Brief:
Return all lines from the entries below in which the word "axis" is present.

Entries provided:
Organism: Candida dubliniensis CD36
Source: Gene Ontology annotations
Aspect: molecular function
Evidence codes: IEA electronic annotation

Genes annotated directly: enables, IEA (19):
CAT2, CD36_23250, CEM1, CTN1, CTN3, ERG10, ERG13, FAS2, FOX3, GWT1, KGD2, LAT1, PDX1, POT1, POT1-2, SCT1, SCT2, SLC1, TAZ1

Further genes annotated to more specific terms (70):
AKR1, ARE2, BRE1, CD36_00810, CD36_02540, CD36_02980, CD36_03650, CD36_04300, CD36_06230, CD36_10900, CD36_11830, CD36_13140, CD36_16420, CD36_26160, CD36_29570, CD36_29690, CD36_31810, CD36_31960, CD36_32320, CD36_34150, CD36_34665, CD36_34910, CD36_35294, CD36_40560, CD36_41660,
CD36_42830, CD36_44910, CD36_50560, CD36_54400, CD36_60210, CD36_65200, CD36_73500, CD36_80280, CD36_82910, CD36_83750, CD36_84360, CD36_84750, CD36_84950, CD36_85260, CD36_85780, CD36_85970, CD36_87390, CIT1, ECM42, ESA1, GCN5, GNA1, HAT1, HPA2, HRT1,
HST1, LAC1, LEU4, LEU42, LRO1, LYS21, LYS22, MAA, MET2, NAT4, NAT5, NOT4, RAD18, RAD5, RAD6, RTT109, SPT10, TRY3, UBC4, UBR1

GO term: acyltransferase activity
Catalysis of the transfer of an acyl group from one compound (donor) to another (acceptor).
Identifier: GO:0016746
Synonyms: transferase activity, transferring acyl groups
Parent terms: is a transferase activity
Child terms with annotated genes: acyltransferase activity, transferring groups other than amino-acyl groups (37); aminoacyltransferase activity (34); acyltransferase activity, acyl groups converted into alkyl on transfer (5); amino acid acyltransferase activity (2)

...

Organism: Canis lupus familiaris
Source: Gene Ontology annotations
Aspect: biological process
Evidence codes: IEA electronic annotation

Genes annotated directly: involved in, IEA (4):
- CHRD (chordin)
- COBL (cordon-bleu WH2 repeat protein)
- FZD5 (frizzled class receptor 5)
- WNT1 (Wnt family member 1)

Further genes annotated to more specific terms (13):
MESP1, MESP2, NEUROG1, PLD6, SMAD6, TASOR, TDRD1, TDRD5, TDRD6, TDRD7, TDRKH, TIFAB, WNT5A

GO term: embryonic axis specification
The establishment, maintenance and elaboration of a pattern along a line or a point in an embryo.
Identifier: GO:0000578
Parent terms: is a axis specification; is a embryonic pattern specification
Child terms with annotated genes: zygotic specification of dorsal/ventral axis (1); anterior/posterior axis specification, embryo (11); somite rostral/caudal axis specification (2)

==

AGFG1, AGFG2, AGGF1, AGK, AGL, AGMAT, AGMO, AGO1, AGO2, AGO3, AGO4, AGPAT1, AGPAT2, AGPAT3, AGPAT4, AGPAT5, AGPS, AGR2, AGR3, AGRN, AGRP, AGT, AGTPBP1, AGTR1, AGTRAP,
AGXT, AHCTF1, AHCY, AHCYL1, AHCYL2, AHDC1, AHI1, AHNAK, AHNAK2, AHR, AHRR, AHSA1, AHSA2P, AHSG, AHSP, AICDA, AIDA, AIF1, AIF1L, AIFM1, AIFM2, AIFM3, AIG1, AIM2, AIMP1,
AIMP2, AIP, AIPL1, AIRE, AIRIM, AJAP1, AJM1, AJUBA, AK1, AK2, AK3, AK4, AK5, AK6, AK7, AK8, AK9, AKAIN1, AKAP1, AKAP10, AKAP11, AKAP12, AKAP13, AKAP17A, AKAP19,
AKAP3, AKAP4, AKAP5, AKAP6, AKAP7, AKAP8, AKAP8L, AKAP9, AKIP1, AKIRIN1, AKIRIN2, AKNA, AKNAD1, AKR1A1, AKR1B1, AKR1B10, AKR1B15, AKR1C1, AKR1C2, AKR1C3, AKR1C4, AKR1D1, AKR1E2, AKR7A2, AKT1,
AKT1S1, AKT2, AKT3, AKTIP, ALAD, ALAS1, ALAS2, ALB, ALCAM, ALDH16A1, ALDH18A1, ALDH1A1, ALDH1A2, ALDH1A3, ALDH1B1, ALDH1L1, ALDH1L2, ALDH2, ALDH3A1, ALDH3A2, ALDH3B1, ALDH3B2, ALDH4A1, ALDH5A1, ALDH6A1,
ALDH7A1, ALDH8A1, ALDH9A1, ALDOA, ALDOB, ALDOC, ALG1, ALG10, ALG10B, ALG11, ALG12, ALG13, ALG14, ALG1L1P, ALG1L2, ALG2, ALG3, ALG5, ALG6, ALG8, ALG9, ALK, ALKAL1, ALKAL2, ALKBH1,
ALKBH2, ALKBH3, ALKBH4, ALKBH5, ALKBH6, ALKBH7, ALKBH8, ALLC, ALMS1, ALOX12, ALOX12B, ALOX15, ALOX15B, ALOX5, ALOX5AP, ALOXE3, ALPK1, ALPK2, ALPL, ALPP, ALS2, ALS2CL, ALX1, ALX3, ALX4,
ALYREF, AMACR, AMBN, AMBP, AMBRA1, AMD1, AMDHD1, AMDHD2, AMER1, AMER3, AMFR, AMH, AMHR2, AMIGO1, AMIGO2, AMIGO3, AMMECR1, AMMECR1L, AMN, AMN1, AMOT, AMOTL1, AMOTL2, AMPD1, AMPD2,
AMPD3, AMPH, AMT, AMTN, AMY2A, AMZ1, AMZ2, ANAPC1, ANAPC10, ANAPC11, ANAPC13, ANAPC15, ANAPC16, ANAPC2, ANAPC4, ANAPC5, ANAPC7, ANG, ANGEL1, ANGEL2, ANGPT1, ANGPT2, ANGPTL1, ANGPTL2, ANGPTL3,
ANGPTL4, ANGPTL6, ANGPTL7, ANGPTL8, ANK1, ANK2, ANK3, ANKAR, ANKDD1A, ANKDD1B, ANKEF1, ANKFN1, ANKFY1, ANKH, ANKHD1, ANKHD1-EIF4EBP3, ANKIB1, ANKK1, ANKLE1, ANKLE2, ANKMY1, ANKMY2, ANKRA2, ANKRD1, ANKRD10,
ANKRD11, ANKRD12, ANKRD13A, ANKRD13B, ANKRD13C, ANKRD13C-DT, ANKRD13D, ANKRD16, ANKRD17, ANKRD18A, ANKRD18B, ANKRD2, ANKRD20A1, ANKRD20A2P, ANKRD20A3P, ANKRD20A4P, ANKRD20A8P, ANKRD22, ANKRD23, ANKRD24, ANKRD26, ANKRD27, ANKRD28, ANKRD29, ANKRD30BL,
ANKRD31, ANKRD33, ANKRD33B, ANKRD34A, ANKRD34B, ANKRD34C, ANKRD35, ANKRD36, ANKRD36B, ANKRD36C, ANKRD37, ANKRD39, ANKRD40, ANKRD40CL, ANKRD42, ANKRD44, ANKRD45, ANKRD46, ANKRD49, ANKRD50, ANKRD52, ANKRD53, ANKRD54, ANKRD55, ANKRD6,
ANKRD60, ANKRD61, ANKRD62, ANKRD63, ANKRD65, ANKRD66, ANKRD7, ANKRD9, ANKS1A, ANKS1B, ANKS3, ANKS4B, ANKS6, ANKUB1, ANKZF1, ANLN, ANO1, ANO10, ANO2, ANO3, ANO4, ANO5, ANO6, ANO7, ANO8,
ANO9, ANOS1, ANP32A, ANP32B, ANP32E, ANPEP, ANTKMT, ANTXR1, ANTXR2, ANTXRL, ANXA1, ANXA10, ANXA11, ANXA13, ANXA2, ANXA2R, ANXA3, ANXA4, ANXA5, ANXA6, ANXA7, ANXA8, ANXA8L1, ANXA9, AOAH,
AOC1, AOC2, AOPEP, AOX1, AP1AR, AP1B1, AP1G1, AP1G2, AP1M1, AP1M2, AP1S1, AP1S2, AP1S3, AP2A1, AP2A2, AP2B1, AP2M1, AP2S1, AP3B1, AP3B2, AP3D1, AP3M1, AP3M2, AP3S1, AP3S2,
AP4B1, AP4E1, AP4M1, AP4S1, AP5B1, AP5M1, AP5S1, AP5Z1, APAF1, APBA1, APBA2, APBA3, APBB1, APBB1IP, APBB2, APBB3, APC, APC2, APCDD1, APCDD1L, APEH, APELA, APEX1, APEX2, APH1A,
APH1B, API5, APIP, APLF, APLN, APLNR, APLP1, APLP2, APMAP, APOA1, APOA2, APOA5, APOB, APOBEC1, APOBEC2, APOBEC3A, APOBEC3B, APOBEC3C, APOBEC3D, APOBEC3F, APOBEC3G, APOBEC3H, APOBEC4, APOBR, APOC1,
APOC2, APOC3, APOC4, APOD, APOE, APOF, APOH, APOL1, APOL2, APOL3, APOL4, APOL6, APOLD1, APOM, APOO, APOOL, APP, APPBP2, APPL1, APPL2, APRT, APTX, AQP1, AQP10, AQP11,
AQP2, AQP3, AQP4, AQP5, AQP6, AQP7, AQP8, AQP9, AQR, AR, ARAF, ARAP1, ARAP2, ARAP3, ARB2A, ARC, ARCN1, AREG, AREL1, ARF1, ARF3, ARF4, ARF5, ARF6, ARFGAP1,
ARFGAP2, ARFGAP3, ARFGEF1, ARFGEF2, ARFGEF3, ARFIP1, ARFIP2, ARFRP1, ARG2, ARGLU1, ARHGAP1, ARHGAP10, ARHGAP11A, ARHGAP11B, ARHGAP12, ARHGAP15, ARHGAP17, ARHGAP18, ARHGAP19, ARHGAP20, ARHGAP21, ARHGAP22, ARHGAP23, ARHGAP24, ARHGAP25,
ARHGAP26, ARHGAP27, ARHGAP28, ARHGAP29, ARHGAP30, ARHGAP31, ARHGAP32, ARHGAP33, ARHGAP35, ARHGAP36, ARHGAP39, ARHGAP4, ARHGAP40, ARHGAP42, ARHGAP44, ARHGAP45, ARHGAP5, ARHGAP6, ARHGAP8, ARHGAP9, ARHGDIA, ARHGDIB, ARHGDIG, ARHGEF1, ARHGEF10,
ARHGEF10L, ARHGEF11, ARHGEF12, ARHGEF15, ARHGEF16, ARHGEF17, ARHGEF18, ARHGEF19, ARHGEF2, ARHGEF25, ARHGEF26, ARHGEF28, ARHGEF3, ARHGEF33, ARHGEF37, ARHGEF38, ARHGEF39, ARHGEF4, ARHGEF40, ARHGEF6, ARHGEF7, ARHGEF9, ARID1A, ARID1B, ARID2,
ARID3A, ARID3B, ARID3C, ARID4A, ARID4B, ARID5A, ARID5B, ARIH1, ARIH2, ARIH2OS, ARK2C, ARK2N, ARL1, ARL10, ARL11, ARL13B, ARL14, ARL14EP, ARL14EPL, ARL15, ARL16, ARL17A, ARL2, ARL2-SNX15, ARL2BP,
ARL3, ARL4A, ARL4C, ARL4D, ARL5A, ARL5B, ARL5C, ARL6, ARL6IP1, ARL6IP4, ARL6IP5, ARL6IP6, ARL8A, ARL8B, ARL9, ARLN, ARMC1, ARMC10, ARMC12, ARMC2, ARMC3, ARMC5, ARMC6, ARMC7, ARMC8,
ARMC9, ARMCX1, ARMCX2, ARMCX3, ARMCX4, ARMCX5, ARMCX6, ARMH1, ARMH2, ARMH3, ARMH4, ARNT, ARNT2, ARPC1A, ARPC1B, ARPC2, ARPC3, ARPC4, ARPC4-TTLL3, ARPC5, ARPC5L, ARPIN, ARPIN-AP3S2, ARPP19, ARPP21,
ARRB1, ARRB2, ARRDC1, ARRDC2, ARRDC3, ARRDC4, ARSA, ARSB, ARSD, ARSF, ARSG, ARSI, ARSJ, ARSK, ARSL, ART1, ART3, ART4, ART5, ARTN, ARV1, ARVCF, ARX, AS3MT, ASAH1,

Response below:
GO term: embryonic axis specification
Parent terms: is a axis specification; is a embryonic pattern specification
Child terms with annotated genes: zygotic specification of dorsal/ventral axis (1); anterior/posterior axis specification, embryo (11); somite rostral/caudal axis specification (2)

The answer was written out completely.